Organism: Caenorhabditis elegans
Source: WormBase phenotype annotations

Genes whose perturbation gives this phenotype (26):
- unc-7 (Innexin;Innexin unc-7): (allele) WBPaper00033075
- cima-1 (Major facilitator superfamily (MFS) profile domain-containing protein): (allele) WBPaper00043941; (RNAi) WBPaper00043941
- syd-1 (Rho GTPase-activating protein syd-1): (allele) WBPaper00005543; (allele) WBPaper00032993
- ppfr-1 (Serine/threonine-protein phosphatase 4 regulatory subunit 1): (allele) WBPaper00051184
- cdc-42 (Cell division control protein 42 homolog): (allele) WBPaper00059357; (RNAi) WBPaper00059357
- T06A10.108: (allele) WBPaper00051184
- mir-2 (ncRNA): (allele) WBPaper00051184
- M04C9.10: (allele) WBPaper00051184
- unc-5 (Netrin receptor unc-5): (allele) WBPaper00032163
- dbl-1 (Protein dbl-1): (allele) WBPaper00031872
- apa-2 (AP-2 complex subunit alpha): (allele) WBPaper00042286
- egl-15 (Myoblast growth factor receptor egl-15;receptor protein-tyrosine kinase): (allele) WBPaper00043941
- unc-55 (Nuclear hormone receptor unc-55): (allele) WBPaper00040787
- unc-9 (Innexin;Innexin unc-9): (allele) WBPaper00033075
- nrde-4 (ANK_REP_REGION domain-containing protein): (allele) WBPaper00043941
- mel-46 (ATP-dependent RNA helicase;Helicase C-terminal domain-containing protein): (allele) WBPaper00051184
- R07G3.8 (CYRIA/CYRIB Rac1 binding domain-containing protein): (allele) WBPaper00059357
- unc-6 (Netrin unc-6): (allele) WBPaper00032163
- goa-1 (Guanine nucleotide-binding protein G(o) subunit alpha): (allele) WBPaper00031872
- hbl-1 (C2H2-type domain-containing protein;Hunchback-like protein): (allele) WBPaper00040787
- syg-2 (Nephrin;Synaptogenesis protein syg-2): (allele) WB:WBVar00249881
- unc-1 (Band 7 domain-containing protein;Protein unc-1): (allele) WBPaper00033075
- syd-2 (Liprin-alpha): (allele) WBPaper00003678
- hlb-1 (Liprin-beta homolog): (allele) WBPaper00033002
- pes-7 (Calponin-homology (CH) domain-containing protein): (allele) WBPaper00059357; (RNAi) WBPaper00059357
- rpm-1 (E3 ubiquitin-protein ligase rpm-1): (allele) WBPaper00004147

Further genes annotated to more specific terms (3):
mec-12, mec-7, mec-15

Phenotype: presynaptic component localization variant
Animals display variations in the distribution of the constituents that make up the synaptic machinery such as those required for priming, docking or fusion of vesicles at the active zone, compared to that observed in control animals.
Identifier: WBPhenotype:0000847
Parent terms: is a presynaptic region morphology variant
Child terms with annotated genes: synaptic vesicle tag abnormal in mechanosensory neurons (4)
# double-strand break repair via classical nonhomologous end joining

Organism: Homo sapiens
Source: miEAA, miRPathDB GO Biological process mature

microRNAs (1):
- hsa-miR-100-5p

· · · · · · ·

• Assigned task: Reproduce the data. Match each line exactly.

• Answer to the exercise:
Organism: Caenorhabditis elegans
Source: WormBase phenotype annotations

Genes whose perturbation gives this phenotype (26):
- unc-7 (Innexin;Innexin unc-7): (allele) WBPaper00033075
- cima-1 (Major facilitator superfamily (MFS) profile domain-containing protein): (allele) WBPaper00043941; (RNAi) WBPaper00043941
- syd-1 (Rho GTPase-activating protein syd-1): (allele) WBPaper00005543; (allele) WBPaper00032993
- ppfr-1 (Serine/threonine-protein phosphatase 4 regulatory subunit 1): (allele) WBPaper00051184
- cdc-42 (Cell division control protein 42 homolog): (allele) WBPaper00059357; (RNAi) WBPaper00059357
- T06A10.108: (allele) WBPaper00051184
- mir-2 (ncRNA): (allele) WBPaper00051184
- M04C9.10: (allele) WBPaper00051184
- unc-5 (Netrin receptor unc-5): (allele) WBPaper00032163
- dbl-1 (Protein dbl-1): (allele) WBPaper00031872
- apa-2 (AP-2 complex subunit alpha): (allele) WBPaper00042286
- egl-15 (Myoblast growth factor receptor egl-15;receptor protein-tyrosine kinase): (allele) WBPaper00043941
- unc-55 (Nuclear hormone receptor unc-55): (allele) WBPaper00040787
- unc-9 (Innexin;Innexin unc-9): (allele) WBPaper00033075
- nrde-4 (ANK_REP_REGION domain-containing protein): (allele) WBPaper00043941
- mel-46 (ATP-dependent RNA helicase;Helicase C-terminal domain-containing protein): (allele) WBPaper00051184
- R07G3.8 (CYRIA/CYRIB Rac1 binding domain-containing protein): (allele) WBPaper00059357
- unc-6 (Netrin unc-6): (allele) WBPaper00032163
- goa-1 (Guanine nucleotide-binding protein G(o) subunit alpha): (allele) WBPaper00031872
- hbl-1 (C2H2-type domain-containing protein;Hunchback-like protein): (allele) WBPaper00040787
- syg-2 (Nephrin;Synaptogenesis protein syg-2): (allele) WB:WBVar00249881
- unc-1 (Band 7 domain-containing protein;Protein unc-1): (allele) WBPaper00033075
- syd-2 (Liprin-alpha): (allele) WBPaper00003678
- hlb-1 (Liprin-beta homolog): (allele) WBPaper00033002
- pes-7 (Calponin-homology (CH) domain-containing protein): (allele) WBPaper00059357; (RNAi) WBPaper00059357
- rpm-1 (E3 ubiquitin-protein ligase rpm-1): (allele) WBPaper00004147

Further genes annotated to more specific terms (3):
mec-12, mec-7, mec-15

Phenotype: presynaptic component localization variant
Animals display variations in the distribution of the constituents that make up the synaptic machinery such as those required for priming, docking or fusion of vesicles at the active zone, compared to that observed in control animals.
Identifier: WBPhenotype:0000847
Parent terms: is a presynaptic region morphology variant
Child terms with annotated genes: synaptic vesicle tag abnormal in mechanosensory neurons (4)
# double-strand break repair via classical nonhomologous end joining

Organism: Homo sapiens
Source: miEAA, miRPathDB GO Biological process mature

microRNAs (1):
- hsa-miR-100-5p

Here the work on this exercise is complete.